李慶知道段正淳這一指只是要制住木婉清,因此並沒有阻止。他知道段譽吃過莽牯朱蛤,早就百毒不侵。
那袖箭雖然射中了段譽的胸口,但只是皮外傷,要不了對方的性命。
不過做戲做全套,他還是裝作要搶救段譽的樣子,立馬朝段譽撲去,同時怕段正淳對木婉清下手沒有分寸,還出聲提醒了一下。
“伯父手下留情!現在先救段兄弟要緊!”
段正淳果然只是用一陽指制住了木婉清後,就沒有再出手,而是趕了過來,用一陽指幫段譽止住了流出的鮮血。
木婉清沒有想到事情會變成這樣,一緊張焦急,頓時哭泣起來。
段正淳和刀白鳳心憂段譽的傷勢,顧不上木婉清。
只見刀白鳳看自己丈夫已經為兒子止住了流血,於是問道:“袖箭的解藥呢?”
“我......我不是有意的,就要在我懷裡,你們快些給段公子服下去。”
木婉清雖然糊塗,但也知道自己做錯事了,老實的說出瞭解藥。
李慶急忙從她的懷裡掏出了一瓶藥來,見木婉清點了點頭,趕緊把藥瓶遞給了刀白鳳。
刀白鳳接過,檢查了一番,確認無誤後,才取出藥丸,給段譽服下。
眼看段譽服下藥丸後,面色好轉。再為其檢查了一遍,發現不像是有性命之憂的樣子,這才放下心來。
刀白鳳冷著臉開始詢問起木婉清來。
“秦紅棉是你什麼人?”
刀白鳳當初和秦紅棉爭男人,自然對秦紅棉的武功有所瞭解,而木婉清的武功都是秦紅棉教的。

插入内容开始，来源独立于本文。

A KEGG organism pathway
Organism: Macrococcus equi (Prokaryotes > Bacteria > Bacilli > Macrococcus)
Only part of this genome's gene assignments is listed here.

## Reactions
* 2-Phosphoglycolate => Glycolate. 2-Phosphoglycolate + H2O <=> Glycolate + Orthophosphate (R01334, EC 3.1.3.18). Catalysed by phosphoglycolate phosphatase: ACMGE4_12035.
* Glycine => L-Serine. 5,10-Methylenetetrahydrofolate + Glycine + H2O <=> Tetrahydrofolate + L-Serine (R00945, EC 2.1.2.1). Catalysed by glycine hydroxymethyltransferase: glyA (ACMGE4_00335).
* Glycine => Ammonia. Glycine + Tetrahydrofolate + NAD+ <=> 5,10-Methylenetetrahydrofolate + Ammonia + CO2 + NADH + H+ (R01221, EC 1.4.1.27). Catalysed by glycine cleavage system P protein (glycine dehydrogenase) subunit 1: gcvPA (ACMGE4_03895); dihydrolipoyl dehydrogenase: lpdA (ACMGE4_06510); glycine cleavage system T protein (aminomethyltransferase): gcvT (ACMGE4_03890); glycine cleavage system H protein: gcvH (ACMGE4_07465).
* Citrate <=> cis-Aconitate. Citrate <=> cis-Aconitate + H2O (R01325, EC 4.2.1.3). Catalysed by aconitate hydratase A / 2-methylisocitrate dehydratase: acnA (ACMGE4_04950).
* cis-Aconitate <=> Isocitrate. Isocitrate <=> cis-Aconitate + H2O (R01900, EC 4.2.1.3). Catalysed by aconitate hydratase A / 2-methylisocitrate dehydratase: acnA.
* (S)-Malate <=> Oxaloacetate. (S)-Malate + NAD+ <=> Oxaloacetate + NADH + H+ (R00342, EC 1.1.1.37). Catalysed by malate dehydrogenase: mdh (ACMGE4_02860).
* Formate <=> CO2. Formate + NAD+ <=> H+ + CO2 + NADH (R00519, EC 1.17.1.9). Catalysed by formate dehydrogenase major subunit: fdhF (ACMGE4_09435).
* L-Glutamate => L-Glutamine. ATP + L-Glutamate + Ammonia <=> ADP + Orthophosphate + L-Glutamine (R00253, EC 6.3.1.2). Catalysed by glutamine synthetase: glnA (ACMGE4_05145).
* D-Glycerate => 2-Phospho-D-glycerate. D-Glycerate + ATP <=> 2-Phospho-D-glycerate + ADP (R08572, EC 2.7.1.165). Catalysed by glycerate 2-kinase: ACMGE4_08820.
* Acetate => Acetyl-CoA. ATP + Acetate + CoA <=> AMP + Diphosphate + Acetyl-CoA (R00235, EC 6.2.1.1). Catalysed by acetyl-CoA synthetase: acsA (ACMGE4_02590).
* N-Formylderivatives => Formate. Formamide + H2O <=> Formate + Ammonia (R00524, EC 3.5.1.49). Catalysed by formamidase: fmdA (ACMGE4_02070).

The pathway described above: Glyoxylate and dicarboxylate metabolism - Macrococcus equi
KEGG pathway maeq00630
Class: Metabolism > Carbohydrate metabolism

刀白鳳從剛才木婉清發射袖箭的手法上,早就猜出來木婉清的來歷。
木婉清知道自己師父叫做秦紅棉,那還是因為在蘇州的時候,認識李慶之後才知道的。
此時一聽此話,回答道:“她是我師父,她告訴我說,她和刀白鳳有不共戴天之仇,讓我遇到刀白鳳之後,需要立即出手。”
聽到這樣的話語,刀白鳳臉色氣的通紅,但卻沒有對木婉清出手,而是狠狠的看了自家丈夫一眼後,狠狠帶著段譽下去了。
此時的段正淳一臉的尷尬,當聽到木婉清的師父叫做秦紅棉的時候,他就明白了一切。
看著木婉清打量了半天,最後說道:“你師父還好嗎?”
眼看氣氛緩和,段正淳要和木婉清相認了,李慶覺得自己在場似乎有些不合適,於是出聲說道:“伯父!秦前輩好的很,你看婉清肯定不是有意的,是不是先把她的穴道解開。”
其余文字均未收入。